"Kurang ajar! dia ninggalin gue sama bawahannya hanya demi menemui perempuan itu, Cantikan juga gue kemana-mana" ucap Mitha dengan sangat percaya diri.
"Bu Mitha ngintipin siapa?"
"Astaga!!!! Kamu bikin kaget aja!! kamu ngapain masih disini?"
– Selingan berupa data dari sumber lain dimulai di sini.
One subsystem of YL31 (AGStecher/OMM12-Resource), a genome-scale metabolic model of Flavonifractor plautii: 4 reactions and 3 genes.

1. N6-(1,2-dicarboxyethyl)AMP AMP-lyase (fumarate-forming), EC 4.3.2.2
   Adenylosuccinate <=> AMP + Fumarate  (cytosol)
   Genes: QQR05956_1
   KEGG R01083; MetaNetX MNXR95493

2. 1-(5'-Phosphoribosyl)-5-amino-4-(N-succinocarboxamide)-imidazole AMP-lyase, EC 4.3.2.2
   SAICAR <=> H+ + Fumarate + AICAR  (cytosol)
   Genes: QQR05956_1
   MetaNetX MNXR95494

3. NCAIR synthetase and NCAIR mutase
   ATP + H2CO3 + AIR => Phosphate + H+ + ADP + 5'-Phosphoribosyl-4-carboxy-5-aminoimidazole  (cytosol)
   Genes: QQR05125_1

4. 1-(5-Phosphoribosyl)-5-amino-4-carboxyimidazole:L-aspartate ligase (ADP-forming), EC 6.3.2.6
   ATP + L-Aspartate + 5'-Phosphoribosyl-4-carboxy-5-aminoimidazole => Phosphate + H+ + ADP + SAICAR  (cytosol)
   Genes: QQR06127_1
   MetaNetX MNXR103158

Genes: QQR05956_1, QQR06127_1, QQR05125_1

Subsystem: inosine-5'-phosphate biosynthesis III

"ya saya cari Bu Mitha lah, kan tadi kita kesininya bareng. sebagai ucapan Terima kasih saya, saya mau mengantarkan Bu Mitha pulang"
"Ck Ibu, Ibu. aku masih muda jangan panggil Ibu"
"Lalu? saya panggil nona begitu?? "
"Panggil Mitha aja!"
"Oh ok Mitha, mari saya antarkan pulang"
"Tidak usah! aku masih ada urusan, kamu pulang aja sendiri"
"Baiklah, oh ya saya hanya mau ngasi tau sama anda, jangan berharap lebih sama pak ilham dia tipe laki-laki yang setia sama satu wanita. jadi, anda tidak usah repot-repot menyusun rencana untuk mengambil hati Pak ilham"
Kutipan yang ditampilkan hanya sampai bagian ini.